BEGIN Records for this task
ADA: pathway-derived functional interactions
Reactome functional interaction network. Organism: Homo sapiens.

- ADA is acted on by [expression control] LEF1, NFIC, SP1.
Capsaicin
Xenopus tropicalis, Comparative Toxicogenomics Database, MeSH D002211

Interactions in context:
- TRPV1 protein affects the susceptibility to Capsaicin (PMID 27022021)
Relations of Homo sapiens ENTPD2 in KEGG, through Pathway Commons
These relations were computed from reaction records, so a cited paper may support only one of the underlying steps.

ENTPD2 catalyses a step that follows the step catalysed by CA1; CD38; NADK; NNT.
ENTPD2 catalyses a step that precedes the step catalysed by ADPGK; AK3; G6PC1; G6PC2; GCK; HK1; HK2; HK3; HKDC1; NADK; NNT; PYGM; UPP2.
CUL1-ROC1-SKP1 (CUL1-ROC1-SKP1- (f-box protein) ubiquitin ligase)
Signalling relations curated in SPIKE. Organism: Homo sapiens.

Complex with members:
Pathway figure: Second Gamma-Glutamylpolyamine Synthetase, GlnA2, Is Involved in Polyamine Catabolism in Streptomyces coelicolor
Paper: A Second Gamma-Glutamylpolyamine Synthetase, GlnA2, Is Involved in Polyamine Catabolism in Streptomyces coelicolor. Sergii Krysenko, et al. Int J Mol Sci. 2022 Apr;23(7):3752. PMC8998196, F1

Caption: Combined model of polyamine utilization pathways within prokaryotes and in S. coelicolor based on published studies [,,,,,,]. GGP, gamma-glutamylation pathway; AMTP, aminotransferase pathway; DOP, direct oxidation pathway; SPDP, spermine/spermidine dehydrogenase pathway; ACP, acetylation pathway. Dashed arrows represent predicted metabolic pathways. Enzymes in red: confirmed gamma-glutamylpolyamine synthetases in S. coelicolor. Proteins in blue: confirmed role in polyamine utilization in S. coelicolor. Proteins in grey: predicted role in polyamine utilization in S. coelicolor.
END Records for this task
Please transcribe only the lines in the records above running from the line that has "- ADA is acted" through the line that has "Relations of Homo", both included, exactly as they appear.

- ADA is acted on by [expression control] LEF1, NFIC, SP1.
Capsaicin
Xenopus tropicalis, Comparative Toxicogenomics Database, MeSH D002211

Interactions in context:
- TRPV1 protein affects the susceptibility to Capsaicin (PMID 27022021)
Relations of Homo sapiens ENTPD2 in KEGG, through Pathway Commons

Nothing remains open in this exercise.